L’ouvrage s’ouvre sur le XVIIIe siècle : siècle de la laque et des marqueteries, siècle de la gloire de Venise et des magnifiques planches d’ébénisterie de l’Encyclopédie de Diderot et d’Alembert. Siècle où les styles rivalisent de raffinement et de recherche. Rococo, néoclassicisme, « exotisme » et « retour à l’antiquité » créent une diversité dans laquelle chaque artisan trouve sa marque et sa liberté. N’oublions pas, en effet, que les grands ébénistes comme les grands « décorateurs » (tous ceux qui participaient, de près ou de loin, à la décoration des intérieurs) possédaient et revendiquaient le statut d’artisan. La rupture entre l’art (considéré comme noble) et l’artisanat (déconsidéré du même coup), rupture consacrée par la bourgeoisie industrielle du XIXe siècle, n’était pas encore consommée.
Les styles des meubles vont évoluer à mesure qu’elle le deviendra. Si une certaine profusion des styles parcourt également le XIXe siècle, l’uniformisation apparaît. La bourgeoisie est à la recherche d’un style simple, correspondant aux nouveaux intérieurs. Le principe décoratif laisse la place au principe de confort. A la même période, l’artisanat disparaît peu à peu, laissant la place aux procédés de fabrication industriels. Plusieurs passages du livre, très bien conçus, en analysent les causes et les conséquences.

L’ouvrage se clôt sur l’Art déco, reflet des grands bouleversements politiques et esthétiques que connaît l’Europe entre 1900 et 1930. Moment charnière de l’histoire du mobilier et de la décoration : les nouveaux matériaux favorisent les profusions des imaginations, participent de la naissance du design. Vienne est l’exemple le plus flagrant du décalage qui apparaît alors entre une Histoire tragique et un style qui multiplie les courbes et les motifs, comme pour faire oublier les guerres qui éclatent ou menacent.

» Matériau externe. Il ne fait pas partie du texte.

Organism: Homo sapiens

Regulation collected from pathway and interaction resources:
1. IKBKB (Inhibitor of nuclear factor kappa-B kinase subunit beta) acts on [this gene product] [BioGRID, HINT, HPRD, InnateDB, PhosphoPoint, PhosphoSite, Sparser, Wang; PMID 11594795, 17709380, 26649818, 33154446, 21119682, 22343828, 22522061, 32512887, 33825941, 34966378]
2. TAX1BP1 (Tax1-binding protein 1) activates [this gene product] [BioGRID, DOMINO, HINT, HPRD, HuRI, InnateDB, IntAct, Lit-BM-17, SIGNOR, SPIKE; PMID 34454289, 11389905, 10435631, 18239685, 18246070, 30561431, 33961781, 32296183, 23018911, 20599425]
3. RIPK1 (Receptor-interacting serine/threonine-protein kinase 1) acts on [this gene product] [CancerCellMap, HINT, HPRD, InnateDB, NetPath, PhosphoPoint; PMID 15258597, 17703191, 18246070, 22585859, 30561431, 20448643]
4. TNF (Tumor necrosis factor) activates [this gene product] [Cui2007, HINT, Sparser, Wang; PMID 22099304, 23032186, 30561431, 28724884]
5. FOXL2 (Forkhead box protein L2) activates [this gene product] [SPIKE; PMID 17360647, 19010791]
6. CHUK (Inhibitor of nuclear factor kappa-B kinase subunit alpha) acts on [this gene product] [HPRD, InnateDB, PhosphoPoint, Wang; PMID 11594795]
7. ITCH (E3 ubiquitin-protein ligase Itchy homolog) activates [this gene product] [SIGNOR; PMID 18246070]
8. NFKB1 (Nuclear factor NF-kappa-B p105 subunit) activates [this gene product] [ACSN, Wang; PMID 1332946]
9. TNFRSF1A (Tumor necrosis factor receptor superfamily member 1A) activates [this gene product] [NetPath, Wang; PMID 20448643]
10. Signalling regulators without a cited paper, each inhibits [this gene product]: PML [Wang]
11. Signalling regulators without a cited paper, each activates [this gene product]: RELA, TNFRSF8 [Wang]
12. NFKB1 complex induces transcription of [this gene product] [ExTRI, TRRUST; PMID 10807933, 11880364, 12192035, 17962196, 18042638, 19343319, 20478269, 24023826, 24039598, 24487321, 7539000]
13. NFKB1+NFKB2 complex induces transcription of [this gene product] [ExTRI, TRRUST; PMID 10807933, 11880364, 12192035, 17962196, 18042638, 19343319, 20478269, 24023826, 24039598, 24487321, 7539000]
14. NFKB1+REL complex induces transcription of [this gene product] [ExTRI, TRRUST; PMID 10807933, 11880364, 12192035, 17962196, 18042638, 19343319, 20478269, 24023826, 24039598, 24487321, 7539000]
15. NFKB1+RELA complex induces transcription of [this gene product] [ExTRI, TRRUST; PMID 10807933, 11880364, 12192035, 17962196, 18042638, 19343319, 20478269, 24023826, 24039598, 24487321, 7539000]
16. NFKB1+RELB complex induces transcription of [this gene product] [ExTRI, TRRUST; PMID 10807933, 11880364, 12192035, 17962196, 18042638, 19343319, 20478269, 24023826, 24039598, 24487321, 7539000]
17. NFKB2 complex induces transcription of [this gene product] [ExTRI, TRRUST; PMID 10807933, 11880364, 12192035, 17962196, 18042638, 19343319, 20478269, 24023826, 24039598, 24487321, 7539000]
18. NFKB2+REL complex induces transcription of [this gene product] [ExTRI, TRRUST; PMID 10807933, 11880364, 12192035, 17962196, 18042638, 19343319, 20478269, 24023826, 24039598, 24487321, 7539000]
19. NFKB2+RELA complex induces transcription of [this gene product] [ExTRI, TRRUST; PMID 10807933, 11880364, 12192035, 17962196, 18042638, 19343319, 20478269, 24023826, 24039598, 24487321, 7539000]
20. NFKB2+RELB complex induces transcription of [this gene product] [ExTRI, TRRUST; PMID 10807933, 11880364, 12192035, 17962196, 18042638, 19343319, 20478269, 24023826, 24039598, 24487321, 7539000]
21. REL complex induces transcription of [this gene product] [ExTRI, TRRUST; PMID 10807933, 11880364, 12192035, 17962196, 18042638, 19343319, 20478269, 24023826, 24039598, 24487321, 7539000]
22. RELA complex induces transcription of [this gene product] [ExTRI, TRRUST; PMID 10807933, 11880364, 12192035, 17962196, 18042638, 19343319, 20478269, 24023826, 24039598, 24487321, 7539000]
23. RELA+RELB complex induces transcription of [this gene product] [ExTRI, TRRUST; PMID 10807933, 11880364, 12192035, 17962196, 18042638, 19343319, 20478269, 24023826, 24039598, 24487321, 7539000]
24. RELB complex induces transcription of [this gene product] [ExTRI, TRRUST; PMID 10807933, 11880364, 12192035, 17962196, 18042638, 19343319, 20478269, 24023826, 24039598, 24487321, 7539000]
25. REL+RELA complex induces transcription of [this gene product] [ExTRI, TRRUST; PMID 10807933, 11880364, 12192035, 17962196, 18042638, 19343319, 20478269, 24023826, 24039598, 24487321, 7539000]
26. REL+RELB complex induces transcription of [this gene product] [ExTRI, TRRUST; PMID 10807933, 11880364, 12192035, 17962196, 18042638, 19343319, 20478269, 24023826, 24039598, 24487321, 7539000]
27. NFKB1 (Nuclear factor NF-kappa-B p105 subunit) induces transcription of [this gene product] [ARACNe-GTEx, ENCODE-proximal, FANTOM4, KEGG, TRRUST, DoRothEA confidence A; PMID 10807933, 11880364, 19343319]
28. RELA (Transcription factor p65) induces transcription of [this gene product] [FANTOM4, HOCOMOCO, IntAct, JASPAR, KEGG, ReMap, TRRUST, DoRothEA confidence A; PMID 10807933, 11880364, 19343319]
29. AR (Androgen receptor) regulates transcription of [this gene product] [HTRIdb; PMID 20610535]
30. EPAS1 (Endothelial PAS domain-containing protein 1) regulates transcription of [this gene product] [PAZAR; PMID 20061373]
31. FOXP3 (Forkhead box protein P3) regulates transcription of [this gene product] [HTRIdb; PMID 20554955]
32. PML (Protein PML) represses transcription of [this gene product] [TRRUST; PMID 12080044]
33. REL (Proto-oncogene c-Rel) induces transcription of [this gene product] [ARACNe-GTEx, JASPAR, TRRUST, DoRothEA confidence A; PMID 11880364]
34. Transcription factors without a cited paper, each regulates transcription of [this gene product]: FOXL2 [TFe, DoRothEA confidence A]; NFKB2 [ARACNe-GTEx, KEGG, ReMap, DoRothEA confidence B]; RELB [ARACNe-GTEx, HOCOMOCO, KEGG, ReMap, DoRothEA confidence A]
35. hsa-miR-125a targets the mRNA of [this gene product] [miRTarBase; PMID 22550173, 26758190]
36. hsa-miR-125b targets the mRNA of [this gene product] [miRTarBase; PMID 22550173, 27637078]
37. hsa-miR-19a targets the mRNA of [this gene product] [miRTarBase; PMID 26367773]
38. hsa-miR-19b-3p targets the mRNA of [this gene product] [miRTarBase; PMID 27919278]
39. hsa-miR-23a-3p targets the mRNA of [this gene product] [miRTarBase; PMID 34201504]
40. hsa-miR-29a-3p targets the mRNA of [this gene product] [miRTarBase; PMID 21763284]
41. hsa-miR-605-5p targets the mRNA of [this gene product] [miRTarBase; PMID 31452243]
42. Small molecules without a cited paper, each acts on [this gene product]: 126941 [CancerDrugsDB]
43. Phosphorylation at Ser381 by IKBKB [PhosphoSite, Sparser; PMID 17709380, 21119682, 22343828, 22522061, 32512887, 33825941, 34966378]
44. Binding partners, no direction known: ARRDC3 [HuRI, IntAct; PMID 25416956, 32296183]; CAMK2B [Cui2007, Wang]; CASP8 [HINT, NetPath; PMID 19060883, 28574503, 20448643]; CCDC50 [HPRD, InnateDB, Lit-BM-17; PMID 18029035]; LAPTM5 [HINT, HPRD, Lit-BM-17, SPIKE; PMID 22733818, 15231748]; RNF11 [HINT, HPRD, Lit-BM-17, SPIKE; PMID 19131965, 15231748, 22507528, 23018911, 20599425]; RNF114 [HINT, Lit-BM-17; PMID 25165885, 33961781]; [this gene product] [DOMINO, HINT, HPRD, HuRI, InnateDB, IntAct, Lit-BM-17, NetPath; PMID 11389905, 15258597, 17961127, 18164316, 21095585, 23032187, 23463012, 25165885, 25502805, 27732584, 28244869, 30561431, 31534238, 8692885, 8797804, 25416956, 31515488, 32296183, 24008839, 10755617, 11390377, 20448643]; TNIP1 [BioGRID, DOMINO, HINT, HPRD, HuRI, InnateDB, IntAct, Lit-BM-17, SPIKE; PMID 12586352, 11389905, 10385526, 12965196, 16684768, 18029035, 25165885, 30561431, 34839354, 21988832, 25416956, 31515488, 32296183, 16713569, 20599425]; TNIP2 [BioGRID, DOMINO, HINT, HPRD, InnateDB, IntAct, Lit-BM-17, NetPath, SPIKE; PMID 11390377, 11389905, 10385526, 15169888, 18029035, 30561431, 21266526]; TRAF1 [CancerCellMap, HPRD, Lit-BM-17, NetPath, SPIKE; PMID 8692885, 25996949, 9928991, 16713569]; TRIM23 [HuRI, InnateDB, IntAct; PMID 25416956, 32296183]; UBB [DIP, HINT; PMID 26649818, 21095585, 27732584, 33961781]; UBC [BioGRID, DIP, HINT, InnateDB, Lit-BM-17; PMID 14748687, 17961127, 26649818, 15334086, 18029035, 19285159, 19373254, 20622874, 21095585, 22099304, 23032186, 23032187, 23827681, 27732584, 34839354]; YWHAB [HINT, HPRD, InnateDB, Lit-BM-17; PMID 18029035, 8702721, 19615732]; YWHAE [HPRD, Lit-BM-17; PMID 8702721, 21988832]; YWHAG [HINT, HPRD, IntAct, SPIKE; PMID 36931259, 8702721, 20936779]; YWHAH [HINT, HPRD, Lit-BM-17; PMID 36931259, 8702721, 9299557, 19615732]; YWHAZ [HINT, HPRD, Lit-BM-17, SPIKE; PMID 8702721, 9299557, 20936779, 21988832]; ZFAND5 [CancerCellMap, HPRD, NetPath; PMID 14754897]

Intercellular roles and location: intracellular
SIGNOR pathways: NF-KB Canonical
NetPath pathways: Tumor necrosis factor (TNF) alpha

Target: TNFAIP3
Identifier: P21580
Protein name: Tumor necrosis factor alpha-induced protein 3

Déjà très complet, le livre s’enrichit des biographies des menuisiers et ébénistes célèbres et d’un lexique des principaux termes techniques. Tout est réuni pour transformer ce qui n’aurait pu être qu’un beau livre de plus en une véritable encyclopédie du mobilier. Un très beau travail à un prix, comme c’est la règle chez Taschen, très abordable.